The Benefits of Knitting for Mental Health

Knitting has long been a popular hobby, but recent research has revealed that it can also have a positive effect on mental health. Studies have shown that knitting can help to reduce anxiety and stress, as well as improve self-esteem and provide a sense of accomplishment. It can also be used to help people cope with depression and eating disorders. The repetitive and rhythmic movements of knitting can trigger the release of serotonin, the neurotransmitter associated with calm and well-being.

In addition, knitting in a group can help to facilitate conversation and improve social connections. Dr. Barry Jacobs of Princeton University conducted a study which found that animals that perform repetitive movements trigger a release of serotonin, the neurotransmitter associated with calm and well-being. This finding was echoed in an international survey which revealed a strong connection between fabric and feelings of calm and happiness.

In group therapy, experts suggest that knitting can facilitate conversation and improve self-esteem. In a study published in the Clinical Journal of Oncology Nursing, researchers gave lessons and knitting supplies to 38 women recovering from eating disorders. The participants reported that knitting helped to lessen the intensity of their fears, clear their minds, and provide them with a sense of pride and accomplishment. All participants in the study considered that the knitting had a positive impact on their recovery.

They also said they would recommend the practice to other patients with eating disorders.Cammie Larson, an occupational therapist at the Marshfield Clinic, has also seen the benefits of knitting first-hand. She noted that after winning gold in synchronized diving, one patient had woven a bag for his medal to prevent it from being scratched. Corkhill and colleagues reported that the fabric allowed them to redirect their focus, reducing their awareness of pain.The meditative qualities produced through knitting can help people “forget about their mental and physical difficulties for a certain amount of time on a day-to-day basis” according to Buckridge, who has nursing experience in family medicine and pediatrics and has been an avid knitter for eight years.
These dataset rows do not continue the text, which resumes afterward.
Gene lists read by software from the paper's tables and supplementary files (Rummagene). Names were converted to human gene symbols, whatever the organism studied; row order is not kept.

Genes (10): CD4 ITGAM SELPLG SLC7A7 TMEM176A ITGB2 CYTH4 TMEM176B LAIR1 HCK
Column: DataSheet_1.docx-2-Positively_correlated_genes
Caption: the following primary antibody/conjugated opal pairs: PNAd/Opal690, CD4/Opal570, AID/Opal520, CD21/OpaL480, Ki67/Opal620 and CD20/Opal780 ( **Supplementary Table S1**)  Click here for additional data file

Genes (10): EXOSC2 TEX10 MSANTD3 CCDC43 NOLC1 COA7 WDR12 WDR43 NUCLEOLIN PAICS
Column: DataSheet_1.docx-2-Negatively_correlated_genes

Genes (10): FCAMR IFNG FCRL2 MS4A1 FCRL1 IDO1 STAP1 BANK1 FCER2 FCRL4
Column: DataSheet_1.docx-4-Upregulated

Genes (10): KRT6B LCE3E KPLCE SPRR2E SPRR2G KRT16 KPRP ELSPBP1 SALL3 KRT9
Column: DataSheet_1.docx-4-Downregulated

Paper: PMC10332263
Column: 41467_2019_9762_MOESM15_ESM.xlsx-Fig1b-Unnamed_32
Caption: Patient clinical data (deidentified) were provided in the Supplementary Data **1**  Source Data
Genes (25): APC2, ARL3, C3orf38, CASP6, CAV2, CDC42, CENPU, CHI3L2, FOXA1, GABRA1, GP9, HSD17B4, HSD3B1, KCNJ5, KIF1A, MCC, MPHOSPH9, MUC6, RAB40C, SAP18, SBNO2, TCP1, TRPM1, UFD1, VCAN

Column: 41467_2019_9762_MOESM15_ESM.xlsx-Fig1b-Unnamed_33
Caption: Patient clinical data (deidentified) were provided in the Supplementary Data **1**  Source Data
Genes (26): ABCA7, ARHGAP45, BARD1, BMPR1A, CAMKK2, CCNA2, CD52, CDK5, COL11A1, DHFR, EIF4E3, GABRA6, GJB6, GPR15, HNRNPC, HSD3B2, HSPA4, NAP1L4, NDN, NEUROG1, PGAP6, SPATA19, VWA5A, WWC2, ZNF74, ZNG1F

Column: 41467_2019_9762_MOESM15_ESM.xlsx-Fig1b-Unnamed_34
Caption: Patient clinical data (deidentified) were provided in the Supplementary Data **1**  Source Data
Genes (26): BCS1L, BNIP3, CFTR, CHTF18, CSF1, DGCR6, DYNLT2, EFNA5, FOXD4L6, GABRB2, GSK3B, HSPA9, IGSF3, LRBA, MCAM, MGAT2, NUP98, OCA2, PGGT1B, RCC1, SHC2, SNX25, TMED2, UQCR11, VGLL3, WASF3

Column: 41467_2019_9762_MOESM15_ESM.xlsx-Fig1b-Unnamed_35
Caption: Patient clinical data (deidentified) were provided in the Supplementary Data **1**  Source Data
Genes (27): BOK, CASP7, CHRM2, CLCN6, CLGN, DBT, DYNLT1, F2R, FGF22, FOXD4L5, GABRG2, GCN1, GTF2E1, HTR4, KCNA2, KMT2A, LZTR1, MIA2, MTUS2, PITX1, PLCB2, RHBDF1, SBNO2, SLC67A1, SNX19, STX19, ZFP42

Column: 41467_2019_9762_MOESM15_ESM.xlsx-Fig1b-Unnamed_36
Caption: Patient clinical data (deidentified) were provided in the Supplementary Data **1**  Source Data
Genes (23): ARHGAP45, CENPE, CHRND, CIAO3, CLCN1, CLCNKA, CLTCL1, DPYD, ENPP6, ENTPD1, F2RL1, GABRP, HCLS1, IK, KCNA3, MMP14, NFRKB, PPIC, RAB35, RAD51, SACS, SPMAP2, THBS2

Column: 41467_2019_9762_MOESM15_ESM.xlsx-Fig1b-Unnamed_37
Caption: Patient clinical data (deidentified) were provided in the Supplementary Data **1**  Source Data
Genes (23): CHRNG, CHUK, CLCNKB, CPA1, CTSO, ESS2, EZR, F2RL2, GRK6, GXYLT2, HGD, IL3, KCNA10, LATS2, MIER2, MYH6, NRGN, POLR2L, PPP2CA, RYR3, S1PR1, SNRNP35, TIMM13

Column: 41467_2019_9762_MOESM15_ESM.xlsx-Fig1b-Unnamed_38
Caption: Patient clinical data (deidentified) were provided in the Supplementary Data **1**  Source Data
Genes (25): ABCC2, CDC45, CELSR2, CNR2, COL4A3, CPA2, DAZAP1, EDNRA, FAM174C, FER, GRM6, HTR1F, IL4, KCNC4, MLXIP, MYH7, OPCML, PDIA2, PSMD13, RWDD4, SCG5, SKP1, SPATA31A3, VIP, ZNF717

Column: 41467_2019_9762_MOESM15_ESM.xlsx-Fig1b-Unnamed_39
Caption: Patient clinical data (deidentified) were provided in the Supplementary Data **1**  Source Data
Genes (25): COL17A1, COL4A4, CORT, DPP6, EGF, EXTL2, FOXD1, FRG2C, HK3, IL5, ITGB5, KCND3, LMF1, NEDD8, P2RX6, PAFAH1B2, POLR1D, PRIMPOL, RNASET2, RNF126, RNH1, SETD1B, SLC12A2, SLC39A3, SNRPN

Column: 41467_2019_9762_MOESM15_ESM.xlsx-Fig1b-Unnamed_40
Caption: Patient clinical data (deidentified) were provided in the Supplementary Data **1**  Source Data
Genes (25): ADD1, ANTKMT, COL6A3, COX15, CRYL1, DDOST, EIF4E, EN2, FCGR1A, GLRX, HMMR, IL9, KPNA1, LSM7, MOV10, MRPL23, NECTIN1, NFATC4, SIRT4, SLC22A4, SNAP29, SPINT1, SYNJ2, TRIML2, WDR18

Column: 41467_2019_9762_MOESM15_ESM.xlsx-Fig1b-Unnamed_41
Caption: Patient clinical data (deidentified) were provided in the Supplementary Data **1**  Source Data
Genes (23): ABCB9, ADH1A, CCDC110, CPN1, CPS1, DFFA, DGCR2, ELF2, EPHA1, GTF2H2, HNRNPAB, IL13, LATS1, MBD3, METRN, NFKBIA, NGF, PLPPR3, POMP, RPLP2, RPS25, SLC22A5, SRP14

Column: 41467_2019_9762_MOESM15_ESM.xlsx-Fig1b-Unnamed_42
Caption: Patient clinical data (deidentified) were provided in the Supplementary Data **1**  Source Data
Genes (25): ADH1B, ATP6V0A2, ATP8A2, CREB1, CTBP2, CYP4V2, DFFB, ENPEP, EPHB6, FMO5, GZMA, HNRNPH1, IRF1, MCM2, NHLH2, NOVA1, OR4F17, PCSK4, QKI, RRM1, SC5D, SNRNP25, SNX2, THBS1, TXNRD2

Column: 41467_2019_9762_MOESM15_ESM.xlsx-Fig1b-Unnamed_43
Caption: Patient clinical data (deidentified) were provided in the Supplementary Data **1**  Source Data
Genes (25): ADH1C, CD200, CRYBA2, CYP2C19, DVL1, ETFDH, EZH2, FAM174C, FAM234A, GJA5, GZMK, HCAR1, HRH2, IL17D, KCNN2, KISS1R, NOTCH2, PNP, SCN2B, SCT, SPOCK1, TJP1, TRIML1, USP18, WTAP

Column: 41467_2019_9762_MOESM15_ESM.xlsx-Fig1b-Unnamed_44
Caption: Patient clinical data (deidentified) were provided in the Supplementary Data **1**  Source Data
Genes (25): ADH4, AKAP12, ANKRD37, ARL6IP4, CRYGA, CYP2C8, E2F2, FABP2, FLNC, GJA8, HEXB, HIC2, IL12B, LECT2, MIDN, MPHOSPH8, MYLK, NRAS, NRL, PLEKHJ1, SCN4B, SRP19, TRIM21, TYRO3, WDR24

Column: 41467_2019_9762_MOESM15_ESM.xlsx-Fig1b-Unnamed_45
Caption: Patient clinical data (deidentified) were provided in the Supplementary Data **1**  Source Data
Genes (25): ADH5, BTBD2, CRYGB, CYP2C9, ECE1, FGA, GBX1, GNAI3, HAGHL, HELT, HMGCR, ITK, LMNB1, NCK1, OVGP1, OXA1L, POP5, PSPC1, R3HDM4, ST3GAL4, STIM1, TCF7, TSSK2, UBE3A, UST

Column: 41467_2019_9762_MOESM15_ESM.xlsx-Fig1b-Unnamed_46
Caption: Patient clinical data (deidentified) were provided in the Supplementary Data **1**  Source Data
Genes (24): ADH6, ANAPC5, CRYGC, CYP2C18, FGB, GNAT2, GPR37, HTR1A, KCNMB1, LOX, MEGF6, METTL26, MKRN3, NCLN, NDUFB4, PAX9, PDE10A, PSMA5, SDF2L1, SORL1, TALDO1, TGFBI, TMEM259, TNFRSF19

Column: 41467_2019_9762_MOESM15_ESM.xlsx-Fig1b-Unnamed_47
Caption: Patient clinical data (deidentified) were provided in the Supplementary Data **1**  Source Data
Genes (24): ADH7, CFAP96, CPAP, CRYGD, CYP2E1, EPHA2, FGF2, GRM8, GSTM1, IL6ST, KATNA1, LCP2, MCRIP2, PCCB, PCK2, PPIL2, PTGFRN, SMAD5, SPPL2B, SRPRA, TH, TPGS1, TRIAP1, UBE2B

Column: 41467_2019_9762_MOESM15_ESM.xlsx-Fig1b-Unnamed_48
Caption: Patient clinical data (deidentified) were provided in the Supplementary Data **1**  Source Data
Genes (25): ADRA2C, CEP43, CYP17A1, CYP27A1, ENO1, FGG, FRG2, GRIN3B, GSTM2, IL17RA, ISL1, JMJD7-PLA2G4B, LTC4S, MNX1, NDUFA2, PLXNA1, PNN, RAP1A, REXO1, RHOF, RHOT2, RNF17, ST14, TSPAN4, VDAC1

Like breathing exercises and mindful meditation, which also use repetition for calming effects, the mind and body focus on the present moment and can eliminate judgment from oneself, as knitting becomes the main focus.For knitters with depression, group knitting was significantly related to feeling happier and better about themselves.

The same survey found that knitting in a group also improved people's calm, happiness, and excitement.The irony is that knitting itself is addictive, but the key is to change a truly self-destructive addiction to the relatively tame addiction of knitting. Knitting can be used as an effective tool for managing stress and anxiety, improving self-esteem, and providing a sense of accomplishment.

Jane MacDonald
Jane MacDonald

I am of the author and owner of I Love Knitting. I first learned to knit when I was around five years old, and stop doing it when I hit my teens! I than picked it back up when I had my first child, and have since taught all three of my children to knit.